## Exercise directions:
The answer must consist of the records, repeated exactly.
Available data Start Marker
PSMG4, SRBD1, RPL32, AMY1B, ORC4, RPL13A, RBM17, UTP6, PSMA1, NAPA, NVL, SNW1, NSA2, NPIPA5, SNU13, NEDD8, NCBP2, MAD2L1, LSM7, LSM3, LSM2, LRR1, KAT8, IARS1, HSPE1,
HSPD1, HSPA9, HMGCS1, H2BC15, H2BC7, H2BC3, HEATR1, GTPBP4, GSPT1, GPN2, RACK1, GMPPB, GGPS1, FAU, FARSB, FAM86B1, ERH, ERCC3, EIF5A, EIF4A3, EIF3I, EIF3F, EIF3B, EIF1AX, EFTUD2,
ECD, DYNLRB1, DYNC1I2, DTYMK, DTL, DHFR, DHDDS, DBR1, DAD1, COPB2, CHMP2A, CENPM, CDK1, CDC27, CCT6A, CCT3, YJU2, BIRC5, BCL2L2-PABPN1, BCAS2, AURKB, ATP6V1F, ATP6V1C1, ATP6V1B2, ATP6V1A,
ATP6V0D1, ATP6V0C, ATP2A2, ARL2, ARIH1, ANAPC1, ALG1L1P, ACTR10, ABCE1, YRDC, YARS1, XRCC6, XAB2, WDR75, WDR43, WDR33, VPS28, VPS25, VCP, USP17L5, UBL5, UBE2M, UBE2I, POLR1F, TTC27,
TRMT112, TRAPPC3, TOP3A, TOP2A, THOC2, TBC1D3F, TARDBP, STXBP3, SRSF1, SRP54, SNRPG, SNRPF, SNRPD3, SNRPD1, SNRPA1, SF3B5, SF3B6, RTF2, RSL24D1, RPS8, RPS7, RPS4X, RPS29, RPS28, RPS23,
RPS19, RPS18, RPS15A, RPS15, RPS11, RPL8, RPL6, RPL5, RPL38, RPL37A, RPL36A, RPL34, RPL31, RPL30, RPL3, RPL23, RPL18A, RPL17, RPL15, RPL13, RPL12, RPL11, RPL10A, RPA3, RHEB,
RGPD6, RBMX, RBM14, RBBP4, RAN, RAD51, PUF60, PSMB3, PSMA6, PSMA3, PSMA2, PRPF38A, PRPF31, PRPF19, PPWD1, PPIL2, PPIA, POTEM, POP1, POLR3B, POLR3A, POLR2K, POLR2G, POLR2F, POLR2D,
POLR2C, POLR2B, POLR2A, POLD1, PLK1, PHB2, PHB1, PFDN6, STN1, NUTF2, NSF, INTS11, RPS12, RRN3, PCNA, ACTL6A, LONP1, CNOT3, SMU1, SARS1, RFC5, NAA38, TUBG1, SF1, TONSL,
GMPS, SMC1A, ISCU, MCM3AP, SRP19, SF3B3, U2AF1, RUVBL2, PLK4, GUK1, UBA52, CENPK, RPF2, RPL19, RFC2, RPP38, SLC25A3, SUPT6H, CPSF3, CDC37, GINS2, EIF3A, H2AC14, ANKLE2, MED4,
KIF11, METTL16, KIF23, NUBP1, GPN1, SPC25, TINF2, TICRR, MAD2L2, CCT8, UBTF, RANGAP1, EIF4E, CSE1L, ALG2, NARS1, UPF2, MDN1, DDB1, PRPF8, NOP58, MARS1, RPS21, CDC7, SAMM50,
SART3, CKAP5, RPAP1, NAA50, BUB3, PSMC3, TPR, PAK1IP1, PDCD11, SEC61G, GTF2E2, EIF2B5, BANF1, RCL1, PRELID3B, LTO1, CENPA, SEH1L, PSMD11, MAT2A, AATF, GTF2A2, PSMA7, TRNT1, EIF2S3,
NDOR1, NPM1, SS18L2, INTS9, WDHD1, COPZ1, UTP20, NUF2, RPS16, VMA22, MCM2, CCNK, FCF1, ILF3, RPL36, DIMT1, RPL7, AP2M1, SNRPE, DCTN6, RPP21, RPS13, ALG1, PNO1, RPL21,
RPL7A, RPL23A, ADSL, EEF1A1, SAP30BP, CFAP298, SACM1L, EFL1, CHAF1B, ORC6, DDX47, PPP1R12A, MYC, ESPL1, IPO11, PRMT1, CPSF2, RRS1, GTF2E1, CINP, YBX1, WDR18, PFDN1, MED18, POLR2H,
PSMB4, KIN, URB1, UFD1, TOMM22, H3C14, SNAP23, SNRNP25, CRNKL1, RRP1, SLU7, KIF18A, RPL24, RIOK1, PSMA5, WDR12, TUBGCP4, NIFK, LUC7L3, SBDS, VARS1, SNUPN, DDOST, RPA1, MED20,
CDK9, TBCB, MED6, ACTR2, PAFAH1B1, MED11, SRSF2, ATP6V1E1, NAT10, IMP4, GEMIN5, SMC5, STX4, PKMYT1, GTF2B, EIF1AD, DDX56, UXT, SNRPD2, PSMC6, COPS5, ZCCHC9, TSLIG1, MRPL34, TXNL4B,
CAD, SPCS3, XPO5, RPP14, IGBP1, DKC1, RPP30, ILF2, VMA21, SPC24, BUD23, PGGT1B, U2AF2, RPS3, NCBP1, SUPT16H, CEBPZ, SLC35B1, GINS4, ZPR1, PGD, HJURP, ANAPC10, NEDD1, POLR3F,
Available data End Marker
## Result for this exercise:
PSMG4, SRBD1, RPL32, AMY1B, ORC4, RPL13A, RBM17, UTP6, PSMA1, NAPA, NVL, SNW1, NSA2, NPIPA5, SNU13, NEDD8, NCBP2, MAD2L1, LSM7, LSM3, LSM2, LRR1, KAT8, IARS1, HSPE1,
HSPD1, HSPA9, HMGCS1, H2BC15, H2BC7, H2BC3, HEATR1, GTPBP4, GSPT1, GPN2, RACK1, GMPPB, GGPS1, FAU, FARSB, FAM86B1, ERH, ERCC3, EIF5A, EIF4A3, EIF3I, EIF3F, EIF3B, EIF1AX, EFTUD2,
ECD, DYNLRB1, DYNC1I2, DTYMK, DTL, DHFR, DHDDS, DBR1, DAD1, COPB2, CHMP2A, CENPM, CDK1, CDC27, CCT6A, CCT3, YJU2, BIRC5, BCL2L2-PABPN1, BCAS2, AURKB, ATP6V1F, ATP6V1C1, ATP6V1B2, ATP6V1A,
ATP6V0D1, ATP6V0C, ATP2A2, ARL2, ARIH1, ANAPC1, ALG1L1P, ACTR10, ABCE1, YRDC, YARS1, XRCC6, XAB2, WDR75, WDR43, WDR33, VPS28, VPS25, VCP, USP17L5, UBL5, UBE2M, UBE2I, POLR1F, TTC27,
TRMT112, TRAPPC3, TOP3A, TOP2A, THOC2, TBC1D3F, TARDBP, STXBP3, SRSF1, SRP54, SNRPG, SNRPF, SNRPD3, SNRPD1, SNRPA1, SF3B5, SF3B6, RTF2, RSL24D1, RPS8, RPS7, RPS4X, RPS29, RPS28, RPS23,
RPS19, RPS18, RPS15A, RPS15, RPS11, RPL8, RPL6, RPL5, RPL38, RPL37A, RPL36A, RPL34, RPL31, RPL30, RPL3, RPL23, RPL18A, RPL17, RPL15, RPL13, RPL12, RPL11, RPL10A, RPA3, RHEB,
RGPD6, RBMX, RBM14, RBBP4, RAN, RAD51, PUF60, PSMB3, PSMA6, PSMA3, PSMA2, PRPF38A, PRPF31, PRPF19, PPWD1, PPIL2, PPIA, POTEM, POP1, POLR3B, POLR3A, POLR2K, POLR2G, POLR2F, POLR2D,
POLR2C, POLR2B, POLR2A, POLD1, PLK1, PHB2, PHB1, PFDN6, STN1, NUTF2, NSF, INTS11, RPS12, RRN3, PCNA, ACTL6A, LONP1, CNOT3, SMU1, SARS1, RFC5, NAA38, TUBG1, SF1, TONSL,
GMPS, SMC1A, ISCU, MCM3AP, SRP19, SF3B3, U2AF1, RUVBL2, PLK4, GUK1, UBA52, CENPK, RPF2, RPL19, RFC2, RPP38, SLC25A3, SUPT6H, CPSF3, CDC37, GINS2, EIF3A, H2AC14, ANKLE2, MED4,
KIF11, METTL16, KIF23, NUBP1, GPN1, SPC25, TINF2, TICRR, MAD2L2, CCT8, UBTF, RANGAP1, EIF4E, CSE1L, ALG2, NARS1, UPF2, MDN1, DDB1, PRPF8, NOP58, MARS1, RPS21, CDC7, SAMM50,
SART3, CKAP5, RPAP1, NAA50, BUB3, PSMC3, TPR, PAK1IP1, PDCD11, SEC61G, GTF2E2, EIF2B5, BANF1, RCL1, PRELID3B, LTO1, CENPA, SEH1L, PSMD11, MAT2A, AATF, GTF2A2, PSMA7, TRNT1, EIF2S3,
NDOR1, NPM1, SS18L2, INTS9, WDHD1, COPZ1, UTP20, NUF2, RPS16, VMA22, MCM2, CCNK, FCF1, ILF3, RPL36, DIMT1, RPL7, AP2M1, SNRPE, DCTN6, RPP21, RPS13, ALG1, PNO1, RPL21,
RPL7A, RPL23A, ADSL, EEF1A1, SAP30BP, CFAP298, SACM1L, EFL1, CHAF1B, ORC6, DDX47, PPP1R12A, MYC, ESPL1, IPO11, PRMT1, CPSF2, RRS1, GTF2E1, CINP, YBX1, WDR18, PFDN1, MED18, POLR2H,
PSMB4, KIN, URB1, UFD1, TOMM22, H3C14, SNAP23, SNRNP25, CRNKL1, RRP1, SLU7, KIF18A, RPL24, RIOK1, PSMA5, WDR12, TUBGCP4, NIFK, LUC7L3, SBDS, VARS1, SNUPN, DDOST, RPA1, MED20,
CDK9, TBCB, MED6, ACTR2, PAFAH1B1, MED11, SRSF2, ATP6V1E1, NAT10, IMP4, GEMIN5, SMC5, STX4, PKMYT1, GTF2B, EIF1AD, DDX56, UXT, SNRPD2, PSMC6, COPS5, ZCCHC9, TSLIG1, MRPL34, TXNL4B,
CAD, SPCS3, XPO5, RPP14, IGBP1, DKC1, RPP30, ILF2, VMA21, SPC24, BUD23, PGGT1B, U2AF2, RPS3, NCBP1, SUPT16H, CEBPZ, SLC35B1, GINS4, ZPR1, PGD, HJURP, ANAPC10, NEDD1, POLR3F,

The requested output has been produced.